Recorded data
* Acetaldehyde <=> Acetate. Acetaldehyde + NADP+ + H2O <=> Acetate + NADPH + H+ (R00711, EC 1.2.1.5). Catalysed by aldehyde dehydrogenase (NAD(P)+): 122923199, 122930767.
* Pyruvate <=> (R)-Lactate. (R)-Lactate + 2 Ferricytochrome c <=> Pyruvate + 2 Ferrocytochrome c + 2 H+ (R00197, EC 1.1.2.4). Catalysed by D-lactate dehydrogenase (cytochrome): LDHD (122920637).
* Acetyl phosphate <=> Acetate. Acetyl phosphate + H2O <=> Acetate + Orthophosphate (R00317, EC 3.6.1.7). Catalysed by acylphosphatase: 122920975, ACYP2 (122935897).
* Pyruvate <=> Acetyl-CoA. Pyruvate + CoA + NAD+ <=> Acetyl-CoA + CO2 + NADH + H+ (R00209, EC 1.2.1.104). Catalysed by pyruvate dehydrogenase E1 component subunit alpha: PDHA1 (122930525); pyruvate dehydrogenase E1 component subunit beta: PDHB (122943312); dihydrolipoyl dehydrogenase: DLD; pyruvate dehydrogenase E2 component (dihydrolipoyllysine-residue acetyltransferase): DLAT (122928953).
* Pyruvate <=> (S)-Lactate. (S)-Lactate + NAD+ <=> Pyruvate + NADH + H+ (R00703, EC 1.1.1.27). Catalysed by L-lactate dehydrogenase: 122920187, 122928445.
* Pyruvate <=> L-Cysteine. L-Cysteine + H2O <=> Hydrogen sulfide + Pyruvate + Ammonia (R00782, EC 4.4.1.1, 4.4.1.13). Catalysed by kynurenine---oxoglutarate transaminase / cysteine-S-conjugate beta-lyase / glutamine---phenylpyruvate transaminase: KYAT3, KYAT1, 122946244; cystathionine gamma-lyase: CTH.
* L-Cystine <=> Thiocysteine. L-Cystine + H2O <=> Pyruvate + Ammonia + Thiocysteine (R02408, EC 4.4.1.1, 4.4.1.13). Catalysed by kynurenine---oxoglutarate transaminase / cysteine-S-conjugate beta-lyase / glutamine---phenylpyruvate transaminase: KYAT3, KYAT1, 122946244; cystathionine gamma-lyase: CTH.
* L-Cysteate <=> 3-Sulfopyruvate. L-Cysteate + 2-Oxoglutarate <=> 3-Sulfopyruvate + L-Glutamate (R02433, EC 2.6.1.1). Catalysed by aspartate aminotransferase, cytoplasmic: 122926469, 122929253, GOT1; aspartate aminotransferase, mitochondrial: GOT2.
* Pyruvate <=> Mercaptopyruvate. Mercaptopyruvate + Thioredoxin <=> Hydrogen sulfide + Pyruvate + Thioredoxin disulfide (R03105, EC 2.8.1.2). Catalysed by thiosulfate/3-mercaptopyruvate sulfurtransferase: MPST (122943278), 122943485.
* Mercaptopyruvate <=> L-Cysteine. L-Cysteine + 2-Oxoglutarate <=> Mercaptopyruvate + L-Glutamate (R00895, EC 2.6.1.3). Catalysed by cysteine transaminase: CISD1 (122942369).
* 3-Sulfinylpyruvate <=> 3-Sulfino-L-alanine. 3-Sulfino-L-alanine + 2-Oxoglutarate <=> 3-Sulfinylpyruvate + L-Glutamate (R02619, EC 2.6.1.1). Catalysed by aspartate aminotransferase, cytoplasmic: 122926469, 122929253, GOT1; aspartate aminotransferase, mitochondrial: GOT2.
* 3-Sulfino-L-alanine <=> L-Cysteine. L-Cysteine + Oxygen <=> 3-Sulfino-L-alanine (R00893, EC 1.13.11.20). Catalysed by cysteine dioxygenase: CDO1 (122924627).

_AIM OF THE EXERCISE_
The answer should reproduce each entry above in full.

_EXPECTED ANSWER_
* Acetaldehyde <=> Acetate. Acetaldehyde + NADP+ + H2O <=> Acetate + NADPH + H+ (R00711, EC 1.2.1.5). Catalysed by aldehyde dehydrogenase (NAD(P)+): 122923199, 122930767.
* Pyruvate <=> (R)-Lactate. (R)-Lactate + 2 Ferricytochrome c <=> Pyruvate + 2 Ferrocytochrome c + 2 H+ (R00197, EC 1.1.2.4). Catalysed by D-lactate dehydrogenase (cytochrome): LDHD (122920637).
* Acetyl phosphate <=> Acetate. Acetyl phosphate + H2O <=> Acetate + Orthophosphate (R00317, EC 3.6.1.7). Catalysed by acylphosphatase: 122920975, ACYP2 (122935897).
* Pyruvate <=> Acetyl-CoA. Pyruvate + CoA + NAD+ <=> Acetyl-CoA + CO2 + NADH + H+ (R00209, EC 1.2.1.104). Catalysed by pyruvate dehydrogenase E1 component subunit alpha: PDHA1 (122930525); pyruvate dehydrogenase E1 component subunit beta: PDHB (122943312); dihydrolipoyl dehydrogenase: DLD; pyruvate dehydrogenase E2 component (dihydrolipoyllysine-residue acetyltransferase): DLAT (122928953).
* Pyruvate <=> (S)-Lactate. (S)-Lactate + NAD+ <=> Pyruvate + NADH + H+ (R00703, EC 1.1.1.27). Catalysed by L-lactate dehydrogenase: 122920187, 122928445.
* Pyruvate <=> L-Cysteine. L-Cysteine + H2O <=> Hydrogen sulfide + Pyruvate + Ammonia (R00782, EC 4.4.1.1, 4.4.1.13). Catalysed by kynurenine---oxoglutarate transaminase / cysteine-S-conjugate beta-lyase / glutamine---phenylpyruvate transaminase: KYAT3, KYAT1, 122946244; cystathionine gamma-lyase: CTH.
* L-Cystine <=> Thiocysteine. L-Cystine + H2O <=> Pyruvate + Ammonia + Thiocysteine (R02408, EC 4.4.1.1, 4.4.1.13). Catalysed by kynurenine---oxoglutarate transaminase / cysteine-S-conjugate beta-lyase / glutamine---phenylpyruvate transaminase: KYAT3, KYAT1, 122946244; cystathionine gamma-lyase: CTH.
* L-Cysteate <=> 3-Sulfopyruvate. L-Cysteate + 2-Oxoglutarate <=> 3-Sulfopyruvate + L-Glutamate (R02433, EC 2.6.1.1). Catalysed by aspartate aminotransferase, cytoplasmic: 122926469, 122929253, GOT1; aspartate aminotransferase, mitochondrial: GOT2.
* Pyruvate <=> Mercaptopyruvate. Mercaptopyruvate + Thioredoxin <=> Hydrogen sulfide + Pyruvate + Thioredoxin disulfide (R03105, EC 2.8.1.2). Catalysed by thiosulfate/3-mercaptopyruvate sulfurtransferase: MPST (122943278), 122943485.
* Mercaptopyruvate <=> L-Cysteine. L-Cysteine + 2-Oxoglutarate <=> Mercaptopyruvate + L-Glutamate (R00895, EC 2.6.1.3). Catalysed by cysteine transaminase: CISD1 (122942369).
* 3-Sulfinylpyruvate <=> 3-Sulfino-L-alanine. 3-Sulfino-L-alanine + 2-Oxoglutarate <=> 3-Sulfinylpyruvate + L-Glutamate (R02619, EC 2.6.1.1). Catalysed by aspartate aminotransferase, cytoplasmic: 122926469, 122929253, GOT1; aspartate aminotransferase, mitochondrial: GOT2.
* 3-Sulfino-L-alanine <=> L-Cysteine. L-Cysteine + Oxygen <=> 3-Sulfino-L-alanine (R00893, EC 1.13.11.20). Catalysed by cysteine dioxygenase: CDO1 (122924627).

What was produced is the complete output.